The HF interaction energies of the two supercells were calculated with both cc‐pVDZ and cc‐pVTZ basis sets. The CP‐correction was used with a 10 Å cut‐off radius for each monomer. Through the use of this cut‐off, much computational time was saved, with each CP correction calculation taking minutes instead of hours. Thus calculated HF interaction energies are shown in Table 3.

TABLE 3.

CP corrected HF interaction energies (in kJ mol⁻¹) of the 2 × 2 × 2 supercells of benzene calculated with cc‐pVDZ and cc‐pVTZ and a cut‐off radius of 10 Å for CP correction.
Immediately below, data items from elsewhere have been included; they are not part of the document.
Heme A biosynthesis in Algicella marina

Class: Porphyrin-containing compound metabolism. Proteins placed by automatic annotation (unreviewed entries).

Sub-pathway: heme A from heme O
Step 1 of 1: heme a synthase (EC 1.17.99.9). Genes: ctaA (GO499_06450, A0A6P1SZB4)
  Fe(II)-heme o + 2 A + H2O = Fe(II)-heme a + 2 AH2 [RHEA:63388]
Heme A biosynthesis in Methylobacterium soli

Class: Porphyrin-containing compound metabolism. Proteins placed by automatic annotation (unreviewed entries).

Sub-pathway: heme A from heme O
Step 1 of 1: heme a synthase (EC 1.17.99.9). Genes: ctaA (F6X53_06520, A0A6L3T9D8)
  Fe(II)-heme o + 2 A + H2O = Fe(II)-heme a + 2 AH2 [RHEA:63388]
86. Fatty-acid-CoA ligase (octadecenoate transport via vectoral Co-A coupling)
   ATP [cytosol] + CoA [cytosol] + H+ [periplasm] + Octadecenoate (n-C18:1) [periplasm] => AMP [cytosol] + H+ [cytosol] + Octadecenoyl-CoA (n-C18:1CoA) [cytosol] + Diphosphate [cytosol]
   Genes: WP_019624101.1

87. Fatty-acid-CoA thioesterase (octadecenoate)
   H2O + Octadecenoyl-CoA (n-C18:1CoA) => CoA + H+ + Octadecenoate (n-C18:1)  (cytosol)

88. Fatty-acid-CoA ligase (hexanoate transport via vectoral Co-A coupling)
   ATP [cytosol] + CoA [cytosol] + H+ [periplasm] + Hexanoate (n-C6:0) [periplasm] => AMP [cytosol] + H+ [cytosol] + Hexanoyl-CoA (n-C6:0CoA) [cytosol] + Diphosphate [cytosol]
   Genes: WP_019624101.1

89. Glucosamine-1-phosphate N-acetyltransferase, EC 2.3.1.157
   Acetyl-CoA + D-Glucosamine 1-phosphate => N-Acetyl-D-glucosamine 1-phosphate + CoA + H+  (cytosol)
   Genes: WP_018863333.1 or WP_018864600.1

90. UDP-N-acetylglucosamine diphosphorylase, EC 2.7.7.23
   N-Acetyl-D-glucosamine 1-phosphate + H+ + UTP => Diphosphate + UDP-N-acetyl-D-glucosamine  (cytosol)
   Genes: WP_018863333.1 or WP_018864600.1

91. UDP-N-acetylglucosamine 1-carboxyvinyltransferase, EC 2.5.1.7
   Phosphoenolpyruvate + UDP-N-acetyl-D-glucosamine => Phosphate + UDP-N-acetyl-3-O-(1-carboxyvinyl)-D-glucosamine  (cytosol)
   Genes: WP_019624688.1

92. UDP-N-acetylenolpyruvoylglucosamine reductase, EC 1.3.1.98
   H+ + NADPH + UDP-N-acetyl-3-O-(1-carboxyvinyl)-D-glucosamine => NADP+ + UDP-N-acetylmuramate  (cytosol)
   Genes: WP_018864695.1

93. UDP-N-acetylmuramoyl-L-alanine synthetase, EC 6.3.2.8
   L-Alanine + ATP + UDP-N-acetylmuramate => ADP + H+ + Phosphate + UDP-N-acetylmuramoyl-L-alanine  (cytosol)
   Genes: WP_019624092.1

94. UDP-N-acetylmuramoyl-L-alanyl-D-glutamate synthetase, EC 6.3.2.9
   ATP + D-Glutamate + UDP-N-acetylmuramoyl-L-alanine => ADP + H+ + Phosphate + UDP-N-acetylmuramoyl-L-alanyl-D-glutamate  (cytosol)
   Genes: WP_019624090.1

95. UDP-N-acetylmuramoyl-L-alanyl-D-glutamyl-meso-2,6-diaminopimelate synthetase, EC 6.3.2.13
   Meso-2,6-Diaminoheptanedioate + ATP + UDP-N-acetylmuramoyl-L-alanyl-D-glutamate => ADP + H+ + Phosphate + UDP-N-acetylmuramoyl-L-alanyl-D-gamma-glutamyl-meso-2,6-diaminopimelate  (cytosol)
   Genes: WP_020008817.1

96. Alpha-D-glucose cytidylyltransferase, EC 2.7.7.33
   CTP + D-Glucose 1-phosphate + H+ <=> Diphosphate + CDP-glucose  (cytosol)

97. CDP glucose 4 6 dehydratase, EC 4.2.1.45
   CDP-glucose => H2O + CDP-4-dehydro-6-deoxy-D-glucose  (cytosol)

98. CDP 4 dehydro 6 deoxyglucose reductase
   H+ + NADH + CDP-4-dehydro-6-deoxy-D-glucose => H2O + NAD+ + CDP-4-dehydro-3-6-dideoxy-D-glucose  (cytosol)

99. CDP abequose synthase
   H+ + NADH + CDP-4-dehydro-3-6-dideoxy-D-glucose => NAD+ + CDP-abequose  (cytosol)

100. Abequosyl transferase
   CDP-abequose + Undecaprenyl diphosphate galactose-rhamnose-mannose => CDP + H+ + Undecaprenyl diphosphate galactose-rhamnose-mannose-abequose  (cytosol)

101. O-antigen Acetyl-Transferase
   Acetyl-CoA + Undecaprenyl diphosphate galactose-rhamnose-mannose-abequose => CoA + Undecaprenyl diphosphate galactose-rhamnose-mannose-abequose-acetyl  (cytosol)

102. Glucose-1-phosphate thymidylyltransferase, EC 2.7.7.24
   DTTP + D-Glucose 1-phosphate + H+ => DTDPglucose + Diphosphate  (cytosol)
   Genes: WP_081621288.1

103. DTDPglucose 4,6-dehydratase, EC 4.2.1.46
   DTDPglucose => DTDP-4-dehydro-6-deoxy-D-glucose + H2O  (cytosol)
   Genes: WP_019624427.1

104. DTDP-4-dehydrorhamnose 3,5-epimerase, EC 5.1.3.13
   DTDP-4-dehydro-6-deoxy-D-glucose => DTDP-4-dehydro-6-deoxy-L-mannose  (cytosol)
   Genes: WP_019624421.1

105. DTDP-4-dehydrorhamnose reductase, EC 1.1.1.133
   DTDP-4-dehydro-6-deoxy-L-mannose + H+ + NADPH => DTDP-L-rhamnose + NADP+  (cytosol)
   Genes: WP_019624426.1

106. Rhamnosyl transferase
   DTDP-L-rhamnose + Undecaprenyl diphosphate galactose => DTDP + H+ + Undecaprenyl diphosphate galactose-rhamnose  (cytosol)

107. Mannosyl transferase
   GDP-D-mannose + Undecaprenyl diphosphate galactose-rhamnose => GDP + H+ + Undecaprenyl diphosphate galactose-rhamnose-mannose  (cytosol)

108. UTP-glucose-1-phosphate uridylyltransferase (irreversible), EC 2.7.7.9
   D-Glucose 1-phosphate + H+ + UTP => Diphosphate + UDPglucose  (cytosol)
   Genes: WP_018864600.1 or WP_019624243.1

109. UDPglucose 6-dehydrogenase, EC 1.1.1.22
   H2O + 2 NAD+ + UDPglucose => 3 H+ + 2 NADH + UDP-D-glucuronate  (cytosol)
   Genes: WP_019624439.1

110. Glutamine-fructose-6-phosphate transaminase, EC 2.6.1.16
   D-Fructose 6-phosphate + L-Glutamine => D-Glucosamine 6-phosphate + L-Glutamate  (cytosol)
   Genes: WP_019623873.1

111. Phosphoglucosamine mutase, EC 5.4.2.10
   D-Glucosamine 1-phosphate <=> D-Glucosamine 6-phosphate  (cytosol)
   Genes: WP_018864967.1

112. Glutamate racemase, EC 5.1.1.3
   D-Glutamate <=> L-Glutamate  (cytosol)

113. Mannose-1-phosphate guanylyltransferase (GDP), EC 2.7.7.22
   GDP + H+ + D-Mannose 1-phosphate => GDP-D-mannose + Phosphate  (cytosol)
   Genes: WP_019624305.1

114. GDP-mannose mannosyl hydrolase
   GDP-D-mannose + H2O => GDP + H+ + D-Mannose  (cytosol)

115. Myo-inositol 1-phosphatase, EC 3.1.3.25
   H2O + 1D-myo-Inositol 1-phosphate => Myo-Inositol + Phosphate  (cytosol)
   Genes: WP_018864235.1 or WP_018864563.1 or WP_018864651.1

116. Undecaprenyl-diphosphatase
   H2O + Undecaprenyl diphosphate => H+ + Phosphate + Undecaprenyl phosphate  (cytosol)
   Genes: WP_019624342.1

117. Undecaprenol-phosphate galactosephosphotransferase
   2 H+ + Undecaprenyl phosphate + UDPgalactose => UMP + Undecaprenyl diphosphate galactose  (cytosol)

Subsystem: Cell Envelope Biosynthesis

The energies were calculated per molecule

Basis set	Form I	Form II
cc‐pVDZ	5.1	14.1
cc‐pVTZ	5.3	14.0

Analysis of Table 3 reveals that CP‐corrected HF interaction energies of the two supercells of benzene calculated with cc‐pVDZ and cc‐pVTZ agree with each other within 0.2 kJ mol⁻¹. Furthermore, the interaction energy of form I with cc‐pVDZ completely aligns with the result calculated using the CP‐correction in the full basis set, 5.1 kJ mol⁻¹. This is an excellent finding, further highlighting the local nature of BSSE that can be recovered using a 10 Å cut‐off radius in larger clusters of organic compounds.

4. CONCLUSIONS

In this study, we investigated the behavior the CP correction by Boys and Bernardi in many‐body complexes of organic compounds included in two datasets, 3B‐69 and MBC‐36. As expected, the non‐CP HF interaction energies were found to overestimate interaction energy, with errors increasing with increasing number of molecules in a cluster. In both datasets the non‐CP interaction energy did not exhibit a smooth exponential behavior with increasing basis set, prohibiting the application of an exponential fitting that was demonstrated to work for single molecules and dimers. This observation was attributed to the presence of non‐additive forces in many‐body clusters. In the MBC‐36 dataset, clusters were found to exhibit varying types of intermolecular forces from hydrogen bonding to π–π stacking, thus leading to distinct trends in non‐CP HF interaction energies. The latter demonstrated a smooth behavior with increasing basis set, whereas the presence of hydrogen bonding resulted in a varied behavior. In some cases a decrease in non‐CP energy was observed going from smaller‐ to medium‐sized clusters. The application of the CP correction by Boys and Bernardi significantly improves the quality of HF interaction energy with respect to the benchmark results. RMSD values were found to be well within 1 kJ mol⁻¹ across all basis est and cluster sizes. Therefore, even a small basis set such as cc‐pVDZ can already provide excellent accuracy as long as the HF interaction energies are corrected for BSSE using the CP scheme. Additionally, we studied the local nature of BSSE demonstrating that a cut‐off radius of 10 Å was already sufficient to fully account for BSSE. This strategy was successfully applied in the 2 × 2 × 2 supercells of two polymorphs of benzene—forms I and II, producing errors below 0.2 kJ mol⁻¹. This strategy will allow us to significantly reduce the cost of HF calculations for large‐scale chemical systems.

Supporting information

Appendix S1: Supporting information.

Nguyen A. L. P., Izgorodina E. I., J. Comput. Chem. 2022, 43(8), 568. 10.1002/jcc.26814

DATA AVAILABILITY STATEMENT

The data that supports the findings of this study are available in the Supporting Information of this article.